Even Cambyses himself was touched with pity, and he forthwith gave an order that the son of Psammenitus should be spared from the number of those appointed to die, and Psammenitus himself brought from the suburb into his presence.

The messengers were too late to save the life of Psammenitus' son, who had been cut in pieces the first of all; but they took Psammenitus himself and brought him before the king. Cambyses allowed him to live with him, and gave him no more harsh treatment; nay, could he have kept from intermeddling with affairs, he might have recovered Egypt, and ruled it as governor. For the Persian wont is to treat the sons of kings with honour, and even to give their fathers' kingdoms to the children of such as revolt from them. There are many cases from which one may collect that this is the Persian rule, and especially those of Pausiris and Thannyras.

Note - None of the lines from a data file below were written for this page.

## Reaction sequence 18
1. Chorismate <=> 4-Hydroxybenzoate. Reaction R01302. No gene of this genome is placed on this step.
2. 4-Hydroxybenzoate + all-trans-Polyprenyl diphosphate <=> 4-Hydroxy-3-polyprenylbenzoate. Reaction R05000 (GWK36_12440), as in step 2 of reaction sequence 16.
3. 4-Hydroxy-3-polyprenylbenzoate <=> 2-Polyprenylphenol. Reaction R04985 (ubiD, GWK36_10950), as in step 3 of reaction sequence 16.
4. 2-Polyprenylphenol <=> 2-Polyprenyl-6-hydroxyphenol. 2-Polyprenylphenol + Prephenate + Acceptor <=> 2-Polyprenyl-6-hydroxyphenol + Phenylpyruvate + CO2 + Reduced acceptor (R13439, EC 1.97.1.15). Catalysed by 2-(all-trans-polyprenyl)phenol 6-hydroxylase (prephenate) UbiU: GWK36_09170; 2-(all-trans-polyprenyl)phenol 6-hydroxylase (prephenate) UbiV: GWK36_09165.
5. 2-Polyprenyl-6-hydroxyphenol <=> 2-Polyprenyl-6-methoxyphenol. Reaction R08769 (ubiG), as in step 5 of reaction sequence 16.
6. 2-Polyprenyl-6-methoxyphenol <=> 2-Methoxy-6-all-trans-polyprenyl-1,4-benzoquinol. 2-Polyprenyl-6-methoxyphenol + Prephenate + Acceptor <=> 2-Methoxy-6-all-trans-polyprenyl-1,4-benzoquinol + Phenylpyruvate + CO2 + Reduced acceptor (R13440, EC 1.97.1.15). Catalysed by 2-(all-trans-polyprenyl)phenol 6-hydroxylase (prephenate) UbiU: GWK36_09170; 2-(all-trans-polyprenyl)phenol 6-hydroxylase (prephenate) UbiV: GWK36_09165.
7. 2-Methoxy-6-all-trans-polyprenyl-1,4-benzoquinol <=> 5-Methoxy-2-methyl-3-(all-trans-polyprenyl)benzene-1,4-diol. Reaction R09737 (ubiE), as in step 7 of reaction sequence 16.
8. 5-Methoxy-2-methyl-3-(all-trans-polyprenyl)benzene-1,4-diol <=> 3-Demethylubiquinol. 5-Methoxy-2-methyl-3-(all-trans-polyprenyl)benzene-1,4-diol + Prephenate + Acceptor <=> 3-Demethylubiquinol + Phenylpyruvate + CO2 + Reduced acceptor (R13441, EC 1.97.1.15). Catalysed by 2-(all-trans-polyprenyl)phenol 6-hydroxylase (prephenate) UbiU: GWK36_09170; 2-(all-trans-polyprenyl)phenol 6-hydroxylase (prephenate) UbiV: GWK36_09165.
9. 3-Demethylubiquinol <=> Ubiquinol. Reaction R12657 (ubiG), as in step 9 of reaction sequence 16.

## Reaction sequence 19
1. L-Aspartate <=> 4-Phospho-L-aspartate. Reaction R00480 (GWK36_06855), as in step 1 of reaction sequence 17.
2. 4-Phospho-L-aspartate <=> L-Aspartate 4-semialdehyde. Reaction R02291 (asd), as in step 2 of reaction sequence 17.
3. L-Aspartate 4-semialdehyde <=> L-Homoserine. L-Homoserine + NAD+ <=> L-Aspartate 4-semialdehyde + NADH + H+ (R01773, EC 1.1.1.3). Catalysed by homoserine dehydrogenase: GWK36_09325. Alternatively: L-Homoserine + NADP+ <=> L-Aspartate 4-semialdehyde + NADPH + H+ (R01775, EC 1.1.1.3). Catalysed by homoserine dehydrogenase: GWK36_09325.
4. L-Homoserine <=> O-Phospho-L-homoserine. Reaction R01771. No gene of this genome is placed on this step.
5. O-Phospho-L-homoserine <=> L-Threonine. O-Phospho-L-homoserine + H2O <=> L-Threonine + Orthophosphate (R01466, EC 4.2.3.1). Catalysed by threonine synthase: GWK36_14155.

## Reaction sequence 20
1. Ammonia <=> L-Glutamine. ATP + L-Glutamate + Ammonia <=> ADP + Orthophosphate + L-Glutamine (R00253, EC 6.3.1.2). Catalysed by glutamine synthetase: GWK36_14420.
2. L-Glutamine <=> Carbamoyl phosphate. 2 ATP + L-Glutamine + HCO3- + H2O <=> 2 ADP + Orthophosphate + L-Glutamate + Carbamoyl phosphate (R00575, EC 6.3.5.5). Catalysed by carbamoyl-phosphate synthase large subunit: carB (GWK36_05140); carbamoyl-phosphate synthase small subunit: carA (GWK36_05135).
3. Carbamoyl phosphate <=> L-Citrulline. Carbamoyl phosphate + L-Ornithine <=> Orthophosphate + L-Citrulline (R01398, EC 2.1.3.3). Catalysed by ornithine carbamoyltransferase: argF (GWK36_13790).
4. L-Citrulline <=> N-(L-Arginino)succinate. ATP + L-Citrulline + L-Aspartate <=> AMP + Diphosphate + N-(L-Arginino)succinate (R01954, EC 6.3.4.5). Catalysed by argininosuccinate synthase: GWK36_03650.
5. N-(L-Arginino)succinate <=> L-Arginine. N-(L-Arginino)succinate <=> Fumarate + L-Arginine (R01086, EC 4.3.2.1). Catalysed by argininosuccinate lyase: argH (GWK36_12510).
6. L-Arginine <=> CO2 + Ammonia. Reaction R13308. No gene of this genome is placed on this step.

Thannyras was son of Inarus the Libyan, and was allowed to succeed his father, as was also Pausiris, son of Amyrtaeus; yet certainly no two persons ever did the Persians more damage than Amyrtaeus and Inarus. In this case Psammenitus plotted evil, and received his reward accordingly. He was discovered to be stirring up revolt in Egypt, wherefore Cambyses, when his guilt clearly appeared, compelled him to drink bull's blood, which presently caused his death. Such was the end of Psammenitus.